While in Buenos Aires, Tom and I are staying with Jocelyn in her family’s apartment, which is in a GREAT location! It’s super safe and near everything. It’s essentially the Upper East Side of B.A. Staying with her and hanging out together has been a fabulous experience. It’s really shaped in a favorable way how we’ve experienced the city. I know our experience would have been so different and not as cool or thorough as it is now had we been staying in some random hostel. Thanks to Jocelyn and her family’s friends here, there are a bunch of places we’ve gone and cool things we’ve done that we never otherwise would have known to do or experienced. And we’re going to be able to use some of her family’s connections in Peru to do more cool stuff there, so everything is just working out really well.

B.A. is such an urban city that it’s easy to forget that you’re in a third-world country. When we go out at night, especially, I really feel like we’re in NYC. There’s a part that looks a lot like Times Square, an area similar to Broadway, we take black-and-yellow taxis everywhere, there are big billboards everywhere and electronic ads…other than the people or families begging for money or the homeless people sleeping in parks (which any city has), there’s not any reminder within the city center or nearby areas that we are in fact in a developing country. Driving into the city from the airport (seeing the outskirts) it was visible, but since then, no. We are going to tour La Boca, the B.A. neighborhood most people know because it’s super colorful and was the home of tango, so I expect that’ll be more of a reminder of where we are because it has a lot of poverty.

ESTOY IN BUENOS AIRES :D



BLOG TIME AGAIN!! I've yet to succeed at keeping a blog for an entire experience, but maybe this summer will be the charm. I'm following Che Guevara's Motorcycle Diaries path, so if I'm going to be inspired to write, this ought to be the summer. He kept a diary, so I should too. So here's to recording my adventure through South America as I follow Che and research the role of midwifery in South American society. Hope you enjoy the ride! :D

STOP #1: Buenos Aires

Buenos Aires (called B.A. by everyone) is AMAZING! I love the city! It really reminds me of NYC at times. There is so much to see and so much to do, both during the day and at night. And it really is a city that never sleeps! Great transition from Spain because the lifestyle is so similar :D While the lifestyle hasn’t taken much adapting to, the Spanish definitely has. It is so…different (I shouldn’t say bizarre just because I don’t like it). It took a lot of adjusting to. I’ve gone from one extreme of Spanish to another. In Spain they cut off the final ‘s’ sound of words, spoke with a lisp, and pronounced all their v’s as b’s. Here in Argentina, they don’t really open their mouth when speaking (MAJOR lack of enunciating) and they pronounce all their ‘l’ and ‘y’ sounds as ‘ja.’
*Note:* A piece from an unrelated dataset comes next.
LRCH1 (Homo sapiens): relations recorded in curated interaction databases

LRCH1 interacts with ABCB8 (BioGRID) [PMID 33961781]; ATP2A3 (BioGRID) [PMID 33961781]; CALD1 (BioGRID) [PMID 35271311]; CALHM4 (BioGRID) [PMID 33961781]; CALM1 (BioGRID) [PMID 35271311]; CALM2 (BioGRID) [PMID 35271311]; CALM3 (BioGRID) [PMID 35271311]; CALML3 (BioGRID) [PMID 33961781]; CCNB1 (BioGRID) [PMID 33961781]; CCNF (BioGRID) [PMID 36114006]; CDC42 (BioGRID) [PMID 31871319]; CERS6 (BioGRID) [PMID 33961781]; DOCK6 (IntAct/BioGRID) [PMID 32203420, 33961781]; DOCK7 (IntAct/BioGRID) [PMID 24255178, 29467281, 32203420, 33961781, 35271311]; DOCK8 (IntAct/BioGRID) [PMID 24255178, 25416956, 28514442, 31515488, 32203420, 33961781]; DSG4 (BioGRID) [PMID 33961781]; DSTYK (BioGRID) [PMID 33961781]; DUSP14 (BioGRID) [PMID 33961781]; DYRK1A (BioGRID) [PMID 30773093]; EGLN3 (IntAct/BioGRID) [PMID 26972000]; ESR2 (BioGRID) [PMID 29509190]; HEPHL1 (BioGRID) [PMID 33961781]; KCNK3 (IntAct) [PMID 36012204]; KIF14 (BioGRID) [PMID 31586073]; LRCH2 (BioGRID) [PMID 33961781].
LRCH1 interacts with LRCH3 (IntAct/BioGRID) [PMID 24255178, 28514442, 33961781]; LRCH4 (BioGRID) [PMID 33961781]; LRRC15 (BioGRID) [PMID 33961781]; LYG2 (BioGRID) [PMID 33961781]; MIF (BioGRID) [PMID 35271311]; MOB1A (IntAct/BioGRID) [PMID 24255178, 37536630]; MOB1B (IntAct/BioGRID) [PMID 24255178, 37536630]; MYO6 (IntAct/BioGRID) [PMID 29467281, 35271311]; NOTCH1 (IntAct/BioGRID) [PMID 23022380]; NTRK1 (BioGRID) [PMID 25921289]; PIK3C2A (BioGRID) [PMID 33961781]; PPP1R15B (BioGRID) [PMID 33961781]; PSME1 (BioGRID) [PMID 33961781]; RNF2 (BioGRID) [PMID 24457600]; RNF4 (BioGRID) [PMID 29180619]; S100A3 (BioGRID) [PMID 33961781]; SELENBP1 (BioGRID) [PMID 33961781]; SMAD3 (IntAct/BioGRID) [PMID 18729074]; SUGT1 (IntAct/BioGRID) [PMID 25036637, 33961781]; TAP2 (BioGRID) [PMID 33961781]; TMEM131L (BioGRID) [PMID 33961781]; TMEM14A (IntAct/BioGRID) [PMID 32296183]; TMEM14B (IntAct/BioGRID) [PMID 32296183]; TMEM38B (BioGRID) [PMID 33961781]; TNIK (IntAct) [PMID 31413325].
LRCH1 interacts with TRIM29 (BioGRID) [PMID 33961781]; TRIM67 (BioGRID) [PMID 36215168]; TULP3 (BioGRID) [PMID 33187986]; VSIG8 (BioGRID) [PMID 33961781]; XPO1 (BioGRID) [PMID 26673895]; YWHAE (IntAct/BioGRID) [PMID 31980649, 35271311]; YWHAZ (BioGRID) [PMID 35271311]; ZRANB1 (BioGRID) [PMID 35944360]; ZUP1 (BioGRID) [PMID 29576527].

How ridiculously confusing this can be is best exemplified by a woman I was talking to who was saying “I already called her.” In Spanish: Yo ya llamo ella. When she spoke, all I heard was ja-jibberish: Jo ja jjamo eja. Umm, come again! I know I understand Spanish- I left Spain confident in my understanding abilities, but when I first got here I had to think so hard. There’s a friend from UNC who’s also here and her family is Colombian. She’s spoken Spanish and been around it all her life and she even said that her first week here she had major difficulties. Glad to know I’m not the only one! Slowly but surely, though, it’s gotten better. I’ve adjusted to the vocabularly differences (such as the use aca instead of aqui, etc) and I’m finally at the point where the ‘ja’ doesn’t completely throw me off. I expect it now, woot woot!